Faktanya, anak bangsa hanya menjadi penjual di marketplace. Dan mereka hanya mendapat sedikit keuntungan dari penjualan. Nilai tambah utama tentu ada pada produsen di negara asal barang itu didatangkan.
Namun, belakangan ini mulai terjadi pengurangan tenaga kerja yang dilakukan sejumlah marketplace yang beroperasi di Indonesia, terutama marketplace besar seperti Shopee, JD.ID, dan lain-lain.
“Mereka mulai menutup sejumlah gudang dan mengurangi jumlah tenaga kerja. Artinya, mereka sudah membaca dari Big Data, tentang produk-produk apa yang diminati pembeli di Indonesia. Sehingga yang tidak laku, mereka hapus,” beber LaNyalla.
Sebagian dari marketplace ini, yang berkantor pusat bukan di Indonesia ini juga sudah melakukan IPO ke lantai bursa. Sehingga, modal awal yang mereka tanamkan sudah kembali dan bisa dialihkan ke bisnis yang baru lagi, yaitu bisnis energi terbarukan, yang menjadi tuntutan masa depan global.
“Inilah pekerjaan besar kita sebagai bangsa, untuk kembali membangun kekuatan ekonomi kerakyatan. Dan membangun ekonomi kerakyataan dengan mazhab ekonomi liberal dan kapitalistik, tidak akan pernah berhasil,” tegas LaNyalla.
Oleh karena itu, di berbagai kesempatan kita selalu menawarkan gagasan agar kita kembali ke sistem ekonomi yang sudah didesain para pendiri bangsa kita.
“Yaitu Ekonomi Pancasila. Sehingga Pasal 33 Undang-Undang Dasar 1945 naskah asli, berikut naskah Penjelasannya mutlak diberlakukan kembali,” demikian LaNyalla.

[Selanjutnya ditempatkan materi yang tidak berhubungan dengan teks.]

# programmed cell death

Organism: Caenorhabditis elegans
Source: Gene Ontology annotations
Aspect: biological process
Evidence codes: IEA electronic annotation; IGI genetic interaction; IMP mutant phenotype

A process which begins when a cell receives an internal or external signal and activates a series of biochemical events (signaling pathway). The process ends with the death of the cell.

Genes annotated directly (29):
- cul-3 (Cullin family profile domain-containing protein;Cullin neddylation domain-containing protein;Cullin-3): involved in, IEA
- atg-18 (Autophagy-related protein 18): involved in, IGI with deg-1 PMID:17901876; IGI with mec-4 PMID:17901876
- unc-51 (Serine/threonine-protein kinase unc-51): involved in, IGI with mec-4 PMID:17327275
- crt-1 (Calreticulin): involved in, IGI with mec-4 PMID:11580896
- nob-1 (Homeobox protein nob-1): involved in, IGI with lin-44, gsk-3 PMID:27472063; IMP PMID:27472063
- ced-2 (Cell death abnormality protein 2;SH3 domain-containing protein): involved in, IMP PMID:10707082
- eor-1 (C2H2-type domain-containing protein;Zinc finger protein): involved in, IGI with wrm-1, lin-44 PMID:27472063; IMP PMID:27472063
- ash-2 (B30.2/SPRY domain-containing protein;Set1/Ash2 histone methyltransferase complex subunit ash-2): involved in, IMP PMID:27472063
- swd-2.2 (WD_REPEATS_REGION domain-containing protein): involved in, IMP PMID:27472063
- lgg-1 (Protein lgg-1): involved in, IGI with mec-4 PMID:17327275
- ced-7 (ABC transporter ced-7;ABC transporter domain-containing protein): involved in, IMP PMID:9635425
- mcd-1 (Modifier of cell death): involved in, IGI with ced-3 PMID:17237514; IMP PMID:17237514
- hsf-1 (Heat shock transcription factor hsf-1): involved in, IGI with nob-1, egl-20, bar-1 PMID:27472063
- dpl-1 (Transcription factor dpl-1): involved in, IGI with ced-3 PMID:17237514; IMP PMID:17237514
- bec-1 (Beclin homolog): involved in, IGI with deg-1 PMID:17327275; IGI with mec-4 PMID:17327275
- pis-1 (PAX-interacting protein 1): involved in, IMP PMID:27472063
- vha-10 (putative V-type proton ATPase subunit G): involved in, IMP PMID:16005300
- wdr-5.1 (WD repeat-containing protein wdr-5.1): involved in, IMP PMID:27472063
- ced-3 (Cell death protein 3 subunit p17): involved in, IMP PMID:17237514
- ced-6 (Cell death protein 6): involved in, IMP PMID:9635426
- dyn-1 (Dynamin): involved in, IEA
- utx-1 (JmjC domain-containing protein): involved in, IMP PMID:27472063
- itr-1 (Inositol 1,4,5-trisphosphate receptor itr-1): involved in, IGI with mec-4 PMID:11580896
- nhr-67 (Nuclear hormone receptor family member nhr-67): involved in, IMP PMID:27472063
- set-16 (PHD-type domain-containing protein): involved in, IMP PMID:27472063
- rbbp-5 (Retinoblastoma-binding protein homolog 5): involved in, IMP PMID:27472063
- ced-1 (Cell death abnormality protein 1): involved in, IMP PMID:6857247
- pmk-1 (Mitogen-activated protein kinase pmk-1): involved in, IMP PMID:12526744
- ced-8 (Cell death abnormality protein 8): involved in, IMP PMID:10882128; IMP PMID:1936965; IMP PMID:9927601

Further genes annotated to more specific terms (102):
dap-3, akt-1, cbp-1, ham-1, rpn-3, let-70, crn-7, dpy-23, asp-16, cps-6, asp-6, asp-9, bar-1, hsp-60, asp-2, asp-7, crn-3, asp-15, mig-5, mig-14, miro-1, dcr-1, prmt-5, Y39B6A.34, asp-5,
ape-1, crn-6, wah-1, asp-8, dap-1, ced-12, sav-1, msh-2, tbx-2, asp-13, snx-1, crn-1, ndx-4, klf-1, unc-116, cep-1, crn-5, asp-18, ces-2, asp-12, uri-1, tank-1, rpn-11, drp-1, snx-6,
Y77E11A.12, unc-57, ced-11, nuc-1, ced-13, Y66D12A.21, unc-11, Y53F4B.1, rbx-1, siah-1, hrg-7, unc-26, snt-1, cdl-1, crn-2, lin-44, cyn-13, F20D6.11, scrm-1, sir-2.1, clp-1, vha-2, asp-19, asp-4, ttr-52,
egl-20, fis-2, egl-38, asp-1, ced-9, asp-3, ubq-1, rme-1, dct-1, gen-1, ced-4, asp-14, pax-2, rpn-8, asp-17, unc-104, dpff-1, lin-29, rad-51, egl-1, brc-1, cnt-1, mrt-2, cdk-5, F54B8.4,
lst-4, crn-4

Identifier: GO:0012501
Parent terms: is a cell death
Child terms with annotated genes: apoptotic process (85); programmed cell death involved in cell development (15); programmed necrotic cell death (15); mitochondrial outer membrane permeabilization involved in programmed cell death (1)
Organism: Mus musculus
Source: Gene Ontology annotations
Aspect: biological process
Evidence codes: IEA electronic annotation; IMP mutant phenotype; ISO sequence orthology; ISS sequence or structural similarity

Genes annotated directly (6):
- Atf4 (activating transcription factor 4): involved in, IMP PMID:12667446; IEA; ISO
- Eif2ak1 (eukaryotic translation initiation factor 2 alpha kinase 1): involved in, ISS; IEA; ISO
- Oma1 (OMA1 zinc metallopeptidase): involved in, ISS; IEA; ISO
- Qrich1 (glutamine-rich 1): involved in, ISS; ISO
- Ddit3 (DNA-damage inducible transcript 3): involved in, IEA; ISO
- Dele1 (DAP3 binding cell death enhancer 1): involved in, ISO

Further genes annotated to more specific terms (14):
- Eif2s1 (eukaryotic translation initiation factor 2, subunit 1 alpha)
- Ubr4 (ubiquitin protein ligase E3 component n-recognin 4)
- Akt1 (Akt serine/threonine kinase 1)
- Impact (impact, RWD domain protein)
- Kcmf1 (potassium channel modulatory factor 1)
- Atad3a (ATPase family, AAA domain containing 3A)
- Tmed2 (transmembrane p24 trafficking protein 2)
- Gcn1 (GCN1 activator of EIF2AK4)
- Eif2ak4 (eukaryotic translation initiation factor 2 alpha kinase 4)
- Rpap2 (RNA polymerase II associated protein 2)
- Eif2ak3 (eukaryotic translation initiation factor 2 alpha kinase 3)
- Hspa5 (heat shock protein family A (Hsp70) member 5)
- Map3k20 (mitogen-activated protein kinase kinase kinase 20)
- Nfe2l2 (nuclear factor, erythroid derived 2, like 2)

GO term: integrated stress response signaling
The series of molecular signals generated in response to diverse stress stimuli required to restore cellular homeostasis. The core event in this pathway is the phosphorylation of eIF2 alpha by one of four members of the eIF2a kinase family (EIF2AK1/HRI, EIF2AK2/PKR, EIF2AK3/PERK and EIF2AK4/GCN2), which leads to a decrease in global protein synthesis and the induction of selected genes, including the transcription factor ATF4, that together promote cellular recovery.
Identifier: GO:0140467
Parent terms: is a cellular response to stress; is a intracellular signaling cassette
Child terms with annotated genes: PERK-mediated unfolded protein response (9); HRI-mediated signaling (9); GCN2-mediated signaling (4)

Hadir pada kesempatan itu Senator asal Jawa Barat, Eni Sumarni, Sekjen DPD RI Rahman Hadi, Sekretaris Deputi Bidang Usaha Mikro Kementerian Koperasi dan UKM AH Novieta, Kasdim 0618 Kota Bandung, Letkol Inf Muksit, Pangeran Sumedang Larang Rd Lucky Johari Soemawilaga, Tokoh Budaya Jawa Barat Wak Deden, Uyut Yahya Jaya Santika dan Ki Sena Adi Jaya Kusuma Jati serta Tokoh Budaya Suka Pura Uyut Yani dan Ki Pamanah Rasa dan sejumlah tamu undangan lainnya.